In a strictly proper test, the bar is set beforehand, and then you determine whether you achieved it after the completion of the test.  One problem with setting the bar at 0.01 instead of at 0.05, is that you have a greater chance of not getting there -- and no fair lowering the bar to 0.05 post-test if you fail to get to 0.01!

Also, if you set the bar too high, you run the risk of making an error in the opposite direction (i.e., saying there isn't a difference when there really is one).  However, in practice, almost nobody here worries about these types of errors, being much more concerned instead with not making the mistake of saying there is a difference when there really isn't one.

Quote
Let's say I do an ABX test on a hard-to-spot sample/setting.
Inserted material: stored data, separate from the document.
Glutamate metabolism in Shewanella oneidensis MR-1
Subsystem of sone (cdanielmachado/carveme), a genome-scale metabolic model of Shewanella oneidensis MR-1. It holds 6 reactions and 9 genes.
The model file names no subsystems; reactions are grouped by the subsystem or pathway that their identifiers have in BiGG, VMH, KEGG or MetaCyc.

- L-Glutamine + H2O -> L-Glutamate + Ammonium in the periplasm. Glutaminase (EC 6.3.5.5), encoded by SO2421.
- ATP + L-Glutamate + Ammonium -> ADP + L-Glutamine + H+ + Phosphate in the cytosol. Glutamine synthetase (EC 6.3.1.2), encoded by SO1268 or SO4410.
- L-Glutamine + H2O -> L-Glutamate + Ammonium in the cytosol. Glutaminase (EC 6.3.5.5), encoded by SO2221 or SO3365.
- L-Glutamate + H2O + Nicotinamide adenine dinucleotide -> 2-Oxoglutarate + H+ + Nicotinamide adenine dinucleotide - reduced + Ammonium in the cytosol. Glutamate dehydrogenase  NAD (EC 1.4.1.4), encoded by SO2593.
- 2-Oxoglutarate + L-Glutamine + H+ + Nicotinamide adenine dinucleotide - reduced -> 2 L-Glutamate + Nicotinamide adenine dinucleotide in the cytosol. Glutamate synthase  NADH2 (EC 1.4.1.14), encoded by SO0750.
- 2-Oxoglutarate + L-Glutamine + H+ + Nicotinamide adenine dinucleotide phosphate - reduced -> 2 L-Glutamate + Nicotinamide adenine dinucleotide phosphate in the cytosol. Glutamate synthase (NADPH) (EC 1.4.1.13), encoded by SO1324 or (SO1324 and SO1325).

Genes: SO1268, SO4410, SO2593, SO2221, SO3365, SO2421, SO0750, SO1324, SO1325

I'll need some practice/training rounds to be prepared. When I start the test and my 1st choice is wrong (0/1) I say "this belongs to the training" and press Reset. If the 1st choice is right, but the second is wrong (1/2) I say "I was unconcentrated and need to focus better" and press Reset.


That's called cherry-picking, and in order for a test to be strictly proper, that sort of thing can't be allowed.  That is, every trial must count.  So if you think you need training, train yourself before you make your first choice.  The best way to avoid cherry-picking is either to make all the trials blind (so you can't see your results in real-time) or to use some sort of ABX profile (which nobody has implemented, so far).

ff123
 

ABX

Reply #7
Quote
Quote
To achieve statistically significant result (p <= 0.5%)

Ehm... that's wrong.

It should be p<=5% or p<=0.05 . (same thing).

Yeah! Thanks.

I wonder what I was thinking....I totally messed up with the number of trials.

It should be just 5 %, of course.

What I failed to remember is that those numbers (8 ABX and 5 ABA) were the number of required trials IF one of the trials was guessed wrong.
Actually it happens to me a lot on a near-transparent samples.

So, basically 5 correctly guessed trials in ABX and 3 in ABA are enough if the difference is obvious.

If difference is not obvious, then I should better go for 8 ABX and 5 ABA - to start with. Then I look at the result: if all guessed right - very well, p < 1%. If only one trial is guessed wrong (it happens very often to me) - also good, p < 5%. If more trials are wrong - continue testing or give up.